My word, the monster is affecting Mr. Temperance in a psychic assault. Unthinkably, this misplaced massive aquatic appears to be bearing down on the young man with the crushing weight of an alien intelligence. Barrel sized obsidian eyes bore into the little American lad.

“Break away, Mr. Temperance!”

He does not hear me. He is caught in the horror’s thrall.

“Mr. Temperance!” I plead. My heart jumps to see the earnest chap endangered.

Mr. Temperance has quite given up his fight. The monster means to devour the dear boy!

“Mr. Temperance!”

He does not hear me!

“Mr. Temperance! Break away!”

He cannot hear me! I scream as loudly as I can manage.

“Mr. Temperance!”

Please hear me, my sweet Ichabod!

“Ichabod!”

He stirs!

“Ichabod!” I hear a touch more hope in my strained voice.

He rouses himself. He is back! That’s it.

Fight, Ichabod!

My Ichabod appears to awaken from a deep slumber, but quickly rallies his stuporous senses. He now fights as a man possessed. Mr. Temperance cuts first himself free from the horrible squamous appendages, catches me up into his arms and bears me to the docks; I am too weak with relief at our narrow escape to protest.

My companion’s faculties have apparently made a sudden recovery for he is able to quickly ascertain which vessel has her steam up and is ready to embark. We unceremoniously board this Channel Launch.

“Here ya’ go, boys.” Mr. Temperance calls, tossing me into the arms of a group of seamen on the deck of the boat.

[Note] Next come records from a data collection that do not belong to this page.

Pathway figure: Ying and Yang of Sphingosine-1-Phosphate Signalling within the Bone
Paper: The Ying and Yang of Sphingosine-1-Phosphate Signalling within the Bone. Kathryn Frost, et al. Int J Mol Sci. 2023 Apr;24(8):6935. PMC10139073, F3
Automatic matches of the figure's words to Homo sapiens gene names (unchecked): S1PR1, S1PR3, MT-CO2, S1PR2, GSK3B, CTNNB1, SPHK1

Caption: Osteoblast–Osteoclast Communication via S1P. S1P can act directly on osteoblasts via S1PR1/3 receptors to enhance osteoblast maturation and mineralisation []. S1PR1/3 also activates the ERK/p38 signalling pathway to enhance COX2 production [,]. COX2 then elicits the release of RANKL from osteoblasts to enhance osteoclastogenesis via p38-cfos-NFATc1 signalling []. RANK activation of osteoclasts by RANKL also upregulates SPHK1 expression and production, resulting in increased intracellular S1P, which inhibits p38. Inhibition of p38 causes a reduction in osteoclastogenesis, acting as a negative regulator of osteoclast maturation []. S1P released from osteoclasts increases extracellular S1P, which may act as a break on osteoclastogenesis through the S1PR2 receptor on osteoblasts, as S1PR2 acts to enhance the secretion of the RANKL decoy receptor osteoprotegerin (OPG) []. OPG acts to reduce further RANKL-mediated osteoclastogenesis through binding to RANKL. Created in Biorender.com.
Reaction: 3-methoxytyramine [side 1] = 3-methoxytyramine [side 2]
Mass and charge balanced. Transport between compartments.
Compounds:
- 3-methoxytyramine (MNXM3848; chebi:192089), C9H14NO2, charge 1, SMILES COC1=CC(CC[NH3+])=CC=C1O

The same reaction in each source database:
- BiGG: 3-Methoxytyramine [extracellular] = 3-Methoxytyramine [cytosol]
- BiGG: 3-Methoxytyramine [model boundary] = 3-Methoxytyramine [extracellular]
- VMH: 3-Methoxytyramine [cytosol] => 3-Methoxytyramine [extracellular]

Names: Transport of 3-Methoxytyramine, Diffusion; 3-Methoxytyramine exchange

Source identifiers: BiGG 3MOXTYRt, BiGG EX_3moxtyr_e, VMH 3MOXTYRt
MetaNetX MNXR142845
kcat:
- 0.00183 s-1 for octanoyl-CoA; Pseudomonas putida [McMahon 2005]
- 0.00567 s-1 for heptanoyl-CoA; Pseudomonas putida [McMahon 2005]
- 0.03 s-1 for propionyl-CoA; Bos taurus [Shaw 1985]
- 0.0333 s-1 for propionyl-CoA; Megasphaera elsdenii [Fendrich 1982]
- 0.1 s-1 for octanoyl-CoA; Bos taurus [Shaw 1985]
- 0.25 s-1 for heptanoyl-CoA; Bos taurus [Shaw 1985]
- 0.293 s-1 for butyryl-CoA (at pH 5.5); Pseudomonas putida [McMahon 2005]
- 0.2992 s-1 for hexanoyl-CoA; Pseudomonas putida [McMahon 2005]
- 0.5 s-1 for butyryl-CoA (native enzyme, O2 as electron acceptor); Megasphaera elsdenii [DuPlessis 1998]
- 0.533 s-1 for butyryl-CoA (recombinant enzyme, O2 as electron acceptor); Megasphaera elsdenii [DuPlessis 1998]
- 0.5883 s-1 for butyryl-CoA (at pH 6.0); Pseudomonas putida [McMahon 2005]
- 0.7267 s-1 for butyryl-CoA (at pH 8.0); Pseudomonas putida [McMahon 2005]
- 0.73 s-1 for butyryl-CoA (at pH 6.5); Pseudomonas putida [McMahon 2005]
- 0.967 s-1 for butyryl-CoA (at pH 7.0); Pseudomonas putida [McMahon 2005]
- 0.967 s-1 for butyryl-CoA (at pH 7.5); Pseudomonas putida [McMahon 2005]
- 1.35 s-1 for hexanoyl-CoA; Bos taurus [Shaw 1985]
- 1.743 s-1 for butyryl-CoA; Pseudomonas putida [McMahon 2005]
- 10 s-1 for hexanoyl-CoA (32°C, pH 7.0); Homo sapiens [Nguyen 2002]
- 16.5 s-1 for hexanoyl-CoA; Homo sapiens [Finocchiaro 1987]
- 19 s-1 for crotonyl-CoA (pH 7.5, 37°C); Clostridioides difficile [Aboulnaga 2013]
- 19 s-1 for crotonyl-CoA (pH 7.5, temperature not specified in the publication); Clostridioides difficile [Aboulnaga 2013]
- 2-8 s-1 for butanoyl-CoA (pH 7.5, 37°C); Clostridioides difficile [Aboulnaga 2013]
- 2-8 s-1 for butyryl-CoA (pH 7.5, temperature not specified in the publication); Clostridioides difficile [Aboulnaga 2013]
- 2.403 s-1 for valeryl-CoA; Pseudomonas putida [McMahon 2005]
- 2.5 s-1 for butyryl-CoA; Bos taurus [Shaw 1985]
- 20.7 s-1 for butyryl-CoA; Megasphaera elsdenii [Williamson 1984]
- 20.8 s-1 for butyryl-CoA; Homo sapiens [Finocchiaro 1987]
- 20.8 s-1 for butyryl-CoA (phenazine methosulfate as intermediate electron carrier); Megasphaera elsdenii [Williamson 1984]
- 24.5 s-1 for pentanoyl-CoA; Rattus norvegicus [Ikeda 1985b]
- 3 s-1 for pentanoyl-CoA (C-2 proton/deuteron exchange); Rattus norvegicus [Ikeda 1985b]
- 3-6 s-1 for NADH (pH 7.5, 37°C); Clostridioides difficile [Aboulnaga 2013]
- 3.3 s-1 for pentanoyl-CoA; Bos taurus [Shaw 1985]
- 3.33 s-1 for butyryl-CoA; Megasphaera elsdenii [Ghisla 1984]
- 33.3 s-1 for butyryl-CoA (based on an estimated MW of 150000 Da); Bos taurus [Green 1954]
- 37 s-1 for reduced ferredoxin (pH 7.5, 37°C); Clostridioides difficile [Aboulnaga 2013]
- 4.5 s-1 for butyryl-CoA (electron transfer protein as acceptor); Sus scrofa [Beinert 1963]
- 40.7 s-1 for valeryl-CoA; Homo sapiens [Finocchiaro 1987]
- 5 s-1 for butyryl-CoA (exchange of alpha and beta hydrogens); Megasphaera elsdenii [Ghisla 1984]
- 6 s-1 for 2-methylbutanoyl-CoA (32°C, pH 7.0); Homo sapiens [Nguyen 2002]
- 8.43 s-1 for butyryl-CoA (phenazine ethosulfate as intermediate electron carrier); Megasphaera elsdenii [Williamson 1984]
- 9.17 s-1 for butyryl-CoA (phenazine methyl sulfate as acceptor); Sus scrofa [Beinert 1963]
- 9.6 s-1 for butanoyl-CoA (32°C, pH 7.0); Homo sapiens [Nguyen 2002]

Enzyme: EC 1.3.8.1: short-chain acyl-CoA dehydrogenase.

The captain of the vessel is not amused at our uninvited boarding of his ship.

Before he can have his crew throw us back off, he is distracted by a commotion on the docks. The docks themselves are being wrecked. Invisible forces smash crates, boats and the piers themselves into splinters.

Mr. Temperance passes the captain his goggles and then draws his large American pistol. With three quick but deafening retorts, he unerringly shoots the mooring cleats off our boat. I credit this decisive action for our escape.

The captain’s face goes slack with the vision he is presented with through the goggles and then he roars at his crew to push us from the cursed dock.

I thank providence that Mr. Temperance had the presence of mind to disengage our boat by means of firearm. Otherwise, we would have been too late, overrun by the pursuing mobbe of monsters.

Ipswich is aswarm with our aberrant adversaries.

The rising wind in my face makes me feel as if I am a leaf in a hurricane, no longer in control of my own life and destiny. I am blown about by terrifying forces beyond comprehension. A howling gale continues to rise about my ears. This foul wind whisks me from my English island home.

These storms that have steadily picked up all night now blow us off the isle, just a breath ahead of our adversaries, as if the great gaping maw of an enormous beast has just missed snatching us into its abominable gullet.